L'accès à l'énergie, une autre histoire du passé colonial ?
Notre modèle étant basé sur une sur-consommation d’énergie, les multinationales obtiennent des positions politiques stratégiques en s’impliquant dans la production énergétique de nombreux pays. Répondant à des agendas bien souvent différents des populations des territoires dans lesquels ces entreprises s’installent, elles font des choix techniques déconnectés des réalités locales.

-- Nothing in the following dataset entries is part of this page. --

  Site: TTAAAATCGCTTACAA at -96 (score 4.6)
  atpE (SGO_1548): ATP synthase C chain (EC 3.6.3.14)
  atpB (SGO_1547): ATP synthase A chain (EC 3.6.3.14)
  atpF (SGO_1546): ATP synthase B chain (EC 3.6.3.14)
  atpH (SGO_1545): ATP synthase delta chain (EC 3.6.3.14)
  atpA (SGO_1544): ATP synthase alpha chain (EC 3.6.3.14)
  atpG (SGO_1543): ATP synthase gamma chain (EC 3.6.3.14)
  atpD (SGO_1542): ATP synthase beta chain (EC 3.6.3.14)
  atpC (SGO_1541): ATP synthase epsilon chain (EC 3.6.3.14)
Operon acuB
  Site: ATGAAAGCGTTTGAAA at -70 (score 4.6)
  acuB (SGO_1625): Acetoin utilization protein AcuB
Operon arcD-arcT
  Site: AAATAAACATTTTCTT at -80 (score 3.9)
  arcD (SGO_1590): Arginine/ornithine antiporter
  arcT (SGO_1589): Xaa-His dipeptidase (EC 3.4.13.3)
Operon ptsG-rgfB
  Sites: ATGAAAACCCTTTACA at -96 (score 4); ATGCAAACGATTTCAT at -47 (score 4.7)
  ptsG (SGO_0505): PTS system glucose-specific EIICBA component (EC 2.7.1.69)
  rgfB (SGO_0506): Exodeoxyribonuclease III (EC 3.1.11.2)
Operon fbaA
  Site: GAGAAAGCGTTTTATA at -107 (score 4.1)
  fbaA (SGO_1745): Fructose-bisphosphate aldolase class II (EC 4.1.2.13)
Operon treR
  Site: TTGTAAACGATACCAA at -106 (score 4.1)
  treR (SGO_1654): Trehalose utilization transcriptional regulator TreR, GntR family
Operon ccpA
  Sites: TTGAAAGTGTTTCCAA at -82 (score 4.3); ATGAAAACGTTATTTT at -38 (score 4.5)
  ccpA (SGO_0773): Carbon catabolism global transcriptional regulator CcpA, LacI family
Operon apbE
  Sites: GTGAAAACGTTGTCTT at -100 (score 4.1); ATGAAAATGCTGACTT at 31 (score 4)
  apbE (SGO_1168): Predicted thiamine biosynthesis lipoprotein
Operon ackA
  Site: CTGAAAACGCTTAAAA at -26 (score 4.6)
  ackA (SGO_1916): Acetate kinase (EC 2.7.2.1)
Operon bgaC-agaB-agaC-agaD-agaE
  Site: ATGAAAGAGTTTTCTT at -48 (score 4.5)
  bgaC (SGO_0043): Beta-galactosidase (EC 3.2.1.23)
  agaB (SGO_0044): Predicted galactosamine-specific PTS, EIIB component (EC 2.7.1.69)
  agaC (SGO_0045): Predicted galactosamine-specific PTS, EIIC component (EC 2.7.1.69)
  agaD (SGO_0046): Predicted galactosamine-specific PTS, EIID component (EC 2.7.1.69)
  agaE (SGO_0047): Predicted galactosamine-specific PTS, EIIA component (EC 2.7.1.69)
Operon raiA
  Site: ATGAAAGCGTTATAAT at -63 (score 4.7)
  raiA (SGO_0610): Ribosome-associated protein Y
Operon livJ-livH-livM-livG-livF
  Site: AGGAAAACGTTATCAT at -109 (score 4.5)
  livJ (SGO_1630): Branched-chain amino acid ABC transporter, substrate-binding protein
  livH (SGO_1629): Branched-chain amino acid ABC transporter, permease protein 1
  livM (SGO_1628): Branched-chain amino acid ABC transporter, permease protein 2
  livG (SGO_1627): Branched-chain amino acid ABC transporter, ATP-binding protein 1
  livF (SGO_1626): Branched-chain amino acid ABC transporter, ATP-binding protein 2
Operon pgm
  Site: ATGAAAGCGATTAGAT at -83 (score 4.4)
  pgm (SGO_1215): Phosphoglucomutase (EC 5.4.2.2)
Operon pfl
  Sites: AAGAAAAGGCTTACAA at -115 (score 4.6); GTGTAAACGATTACTA at -83 (score 4.1)
  pfl (SGO_0247): Pyruvate formate-lyase (EC 2.3.1.54)
Operon glgB-glgC-glgD-glgA
  Site: TAGAAAACGCTTACAA at -28 (score 5.1)
  glgB (SGO_1554): 1,4-alpha-glucan (glycogen) branching enzyme, GH-13-type (EC 2.4.1.18)
  glgC (SGO_1553): Glucose-1-phosphate adenylyltransferase (EC 2.7.7.27)
  glgD (SGO_1552): Glucose-1-phosphate adenylyltransferase (EC 2.7.7.27)
  glgA (SGO_1551): Glycogen synthase, ADP-glucose transglucosylase (EC 2.4.1.21)
Operon yjbK
  Site: CATAAATCGTTTTCAA at -36 (score 4.3)
  yjbK (SGO_1223): Adenylate cyclase
Operon spxB
  Sites: CTTGAAGCGTTTTCAT at -76 (score 4.3); ATGGAAATGTTTTCAA at -54 (score 4.3)
  spxB (SGO_0292): Pyruvate oxidase (EC 1.2.3.3)
Operon pabB
  Sites: ATAAAACCGTTTTCAT at -98 (score 4.8); AAGAAAACGATTATTG at -48 (score 4)
  pabB (SGO_0307): Para-aminobenzoate synthase component I (EC 4.1.3.-); Anthranilate/para-aminobenzoate synthases component I/ Chorismate binding enzyme, putative
Operon naoX
  Site: TTGAAACCGCTAACAG at -67 (score 4.3)
  naoX (SGO_1167): Predicted NADH oxidase
Operon ptsH-ptsI
  Sites: TTGAAAAAGATTTCAA at -90 (score 4.4); TTGTAAGGGTTATCAA at -55 (score 4.3)
  ptsH (SGO_1556): Phosphotransferase system, HPr-related protein
  ptsI (SGO_1555): Phosphoenolpyruvate-protein kinase, PTS system component (EC 2.7.3.9)
Operon pgi
  Sites: TTGGAAGCGTTTTAAA at -85 (score 4.6); CGTAAAGCGTTATCAT at -44 (score 3.8)
  pgi (SGO_0154): Glucose-6-phosphate isomerase (EC 5.3.1.9)
Operon celB-celR-celA-SP_0309-celD
  Site: TTGATGGCGTTTTCAT at -61 (score 4.3)
  celB (SGO_1580): Cellobiose-specific PTS, component EIIB
  celR (SGO_1579): Cellobiose utilization transcriptional regulator CelR, BglG family
  celA (SGO_1578): Cellobiose-specific PTS, component EIIA
  SP_0309 (SGO_1577): Conserved hypothetical protein
  celD (SGO_1576): Cellobiose-specific PTS, component EIIC
Operon fruR-fruB-fruA
  Site: ATGTAAGCTGTTTCAG at -27 (score 4)
  fruR (SGO_1111): Fructose utilization transcriptional regulator FruR, DeoR family
  fruB (SGO_1112): 1-phosphofructokinase (EC 2.7.1.56)
  fruA (SGO_1113): Fructose-specific PTS system, IIABC component (EC 2.7.1.69)
Operon scrB-scrR
  Sites: TTGAAAGCGATTTTAT at -163 (score 4.8); CAGAAAACGTTTACTA at -53 (score 4.6)
  scrB (SGO_1858): Sucrose-6-phosphate hydrolase (EC 3.2.1.26)
  scrR (SGO_1859): Sucrose operon repressor ScrR, LacI family
Operon pflA
  Site: TATAAAACGTTTTCAG at -33 (score 4.6)
  pflA (SGO_1649): Pyruvate formate-lyase activating enzyme (EC 1.97.1.4)
Operon hexA
  Site: ATGTAAGCGATTACTC at -92 (score 4.1)
  hexA (SGO_0208): Endo-beta-N-acetylglucosaminidase (EC 3.2.1.96)
Operon nanR
  Site: ATAAAAACGCTTACTA at -35 (score 4.7)
  nanR (SGO_0127): Sialic acid utilization transcriptional regulator NanR, RpiR family
Operon nanE-yjgK-nanU-nanV-nanW-yjhC-nanA-nanK
  Site: TTGAAAGCGCTTTAAT at -76 (score 5.1)
  nanE (SGO_0118): N-acetylmannosamine-6-phosphate 2-epimerase (EC 5.1.3.9)
  yjgK (SGO_0119): Conserved hypothetical protein
  nanU (SGO_0120): N-acetylneuraminate ABC transporter, substrate-binding protein
  nanV (SGO_0121): N-acetylneuraminate ABC transporter, permease protein 1
  nanW (SGO_0122): N-acetylneuraminate ABC transporter, permease protein 2
  yjhC (SGO_0123): Predicted oxidoreductase (EC 1.1.1.-)
  nanA (SGO_0124): N-acetylneuraminate lyase (EC 4.1.3.3)
  nanK (SGO_0125): N-acetylmannosamine kinase (EC 2.7.1.60)
Operon eno
  Site: AAAAAAACGCTTATTT at -63 (score 4.2)
  eno (SGO_1426): Enolase (EC 4.2.1.11)
Operon yuel
  Site: AAATAAGCGTTTTTTT at -107 (score 4.2)
  yuel (SGO_1427): Conserved hypothetical protein
Operon pepD
  Site: TTGAAAGCGTTTGCAA at -95 (score 4.9)
  pepD (SGO_0162): Dipeptidase
Operon yrhG
  Site: AAGAAAACGATTTCGT at -69 (score 4.3)
  yrhG (SGO_1137): Predicted permease
Operon merA
  Site: CTCAAAACGTATACAT at -122 (score 3.8)
  merA (SGO_1283): Mercuric ion reductase (EC 1.16.1.1)
Operon cas5-2-cas1-cas2-str0660
  Site: CAGAAACCCCTTACAT at -85 (score 4)
  cas5-2 (SGO_1381): CRISPR/Cas system-associated protein Cas9
  cas1 (SGO_1380): CRISPR/Cas system-associated protein Cas1
  cas2 (SGO_1379): CRISPR/Cas system-associated protein Cas2
  str0660 (SGO_1378): hypothetical protein
Operon pepD
  Site: TTGTAAACGCTTGCAA at -125 (score 4.8)
  pepD (SGO_0721): Dipeptidase
Operon lacT-lacF-lacE-lacG
  Site: AAGTAAGGGTTTACAT at -176 (score 4.5)
  lacT (SGO_1515): Predicted transcription antiterminator LacT, BglG family
  lacF (SGO_1514): Lactose-specific PTS system, IIA component (EC 2.7.1.69)
  lacE (SGO_1513): Lactose-specific PTS system, IIBC component (EC 2.7.1.69)
  lacG (SGO_1512): 6-phospho-beta-galactosidase (EC 3.2.1.85)
Operon gbp
  Site: ATGAAAGCGTATACAA at -36 (score 4.8)
  gbp (SGO_0477): Glucan binding protein
Operon gbp
  Site: ATGAAAGCGTATACAA at -37 (score 4.8)
  gbp (SGO_0478): Glucan binding protein
Operon rpiA-deoB-punA
  Site: AGGAAAATGCTTTCAT at -120 (score 4.3)
  rpiA (SGO_1265): Ribose 5-phosphate isomerase A (EC 5.3.1.6)
  deoB (SGO_1264): Phosphopentomutase (EC 5.4.2.7)
  punA (SGO_1263): Purine nucleoside phosphorylase (EC 2.4.2.1)
Operon arcA-arcB
  Site: AAGAAAACGCTTCAAA at -168 (score 4.5)
  arcA (SGO_1593): Arginine deiminase (EC 3.5.3.6)
  arcB (SGO_1592): Ornithine carbamoyltransferase (EC 2.1.3.3)
Operon msmK
  Site: TATAAAACGCTTTCAA at -51 (score 4.9)
  msmK (SGO_0352): Multiple sugar ABC transporter, ATP-binding protein
Operon coaA
  Site: TGTAAATCGTTTACAT at -74 (score 4.1)
  coaA (SGO_1077): Pantothenate kinase (EC 2.7.1.33)

Biological process: Global catabolite repression
Effector: Fructose-1,6-bisphosphate; HPr, phosphocarrier protein
Regulator family: LacI
Regulator locus tag: SGO_0773
Regulog: CcpA - Streptococcaceae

Par exemple, au Maroc, les centrales Noor I, II et III basées sur l'énergie solaire semblent correspondre aux ressources locales disponibles et aux directives politiques sur la transition énergétique. Selon le Masen (agence marocaine pour l’énergie durable), l’objectif était de produire 42% de sa consommation via des énergies renouvelables d'ici 2020. Le développement des CSP (1) Noor I, II et III, à Ouarzazate est lancé. L'ensoleillement est largement favorable et le projet encadré par une institution étatique. Cependant, Ouarzazate est située dans les terres, dans une zone touchée par la sécheresse depuis plusieurs années. Or, un accès à l'eau est nécessaire au fonctionnement de la technologie solaire à concentration ; sans parler de l’absence d’infrastructures de transports d’énergie.
Ceci n’est qu’un énième exemple de projets ne respectant pas les enjeux environnementaux et sociétaux. Pour les sites de production fossiles, les multinationales françaises ne semblent même pas considérer ces impacts comparés au gain économique. Total Energie écarte, sans souci, AFIEGO (2) (African Institute for Energy Governance) des discussions pour son projet EACOP (« East African Crude Oil Pipeline » : projet oléoduc chauffé de 1 443 kilomètres traversant les terres ougandaises jusqu’à la Tanzanie). Un front uni entre multinationales françaises, acteurs financiers et gouvernements, en faveur de ces projets menaçant les populations locales et la biodiversité, ne choque plus. Quels impacts peut-on accepter pour justifier un modèle économique basé sur une consommation énergétique toujours plus importante dans une optique de progrès techniques et scientifiques ?
En France, tout projet d'envergure est soumis à une étude d'impact environnementale, reprenant les enjeux humains et économiques, sur la biodiversité et le paysage à différentes échelles. Alors, sous quels prétextes Total Energie justifie-t-elle au Maroc sa pipeline traversant des réserves naturelles sensibles et expropriants des populations indigènes ?
Ce positionnement des firmes françaises dans le développement de projets à l'international laisse l’arrière-goût d’un passé colonialiste. Certes, il semble avoir pris une autre forme. Sous
l'égide du capitalisme, elles exercent un néo-colonialisme économique, elles n'ont que peu de bénéfices à former les populations locales et aucune obligation en cette faveur. La multiplicité de leurs projets et pays d'implantation leur permet de conserver une emprise considérable sur les marchés locaux et une flexibilité à l'entrée et sortie de ceux-ci.
Le devoir de vigilance (3) est-il un début de réponses à cette problématique ? Comment pouvons-nous agir en France pour exiger que ces multinationales françaises respectent les droits humains et environnementaux à l'étranger ?
Qu'en est-il de notre posture personnelle lorsqu'on s'engage dans un projet ayant une dimension à l’international ?
1. Concentrator solar panel : solaire thermique à concentration
2. Afiego est une association qui veut représenter la population dans la gouvernance sur l'énergie https://www.afiego.org/
3. La loi du 27 mars 2017 relative au devoir de vigilance instaure de nouvelles obligations de vigilance à l’égard des sociétés les plus importantes, qui doivent établir et mettre en œuvre de manière effective un plan de vigilance. La loi prévoit l’engagement de leur responsabilité en cas de manquement à ces nouvelles obligations visant à prévenir les risques d’atteintes graves aux droits humains et à l’environnement, y compris lorsqu’elles sont commises par leurs filiales directes ou indirectes, en France et dans le reste du monde.